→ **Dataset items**
■ ■ ■ ■ ■ ■ ■

Paper: PMC4065303
Source: Rummagene, which extracts columns of genes from supplementary tables. Genes are given as human symbols even where the study used another organism, and not in the table's order.

Column: 13300_2014_61_MOESM1_ESM.docx-0-Set
Caption: Supplementary material 1 (DOCX 471 kb)
Genes (19): FAU HTR1E PSMD1 RPS13 RPS15 RPS16 RPS17 RPS18 RPS19 RPS20 RPS21 RPS23 RPS24 RPS25 RPS26 RPS27 RPS28 RPS29 RPS5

■ ■ ■ ■ ■ ■ ■

→ **WHAT YOU HAVE TO DO**
Search the entries for the line holding "Caption: Supplementary material". Return that line and the ones after it through the last, exactly.

→ **SOLUTION FOR THIS PROBLEM**
Caption: Supplementary material 1 (DOCX 471 kb)
Genes (19): FAU HTR1E PSMD1 RPS13 RPS15 RPS16 RPS17 RPS18 RPS19 RPS20 RPS21 RPS23 RPS24 RPS25 RPS26 RPS27 RPS28 RPS29 RPS5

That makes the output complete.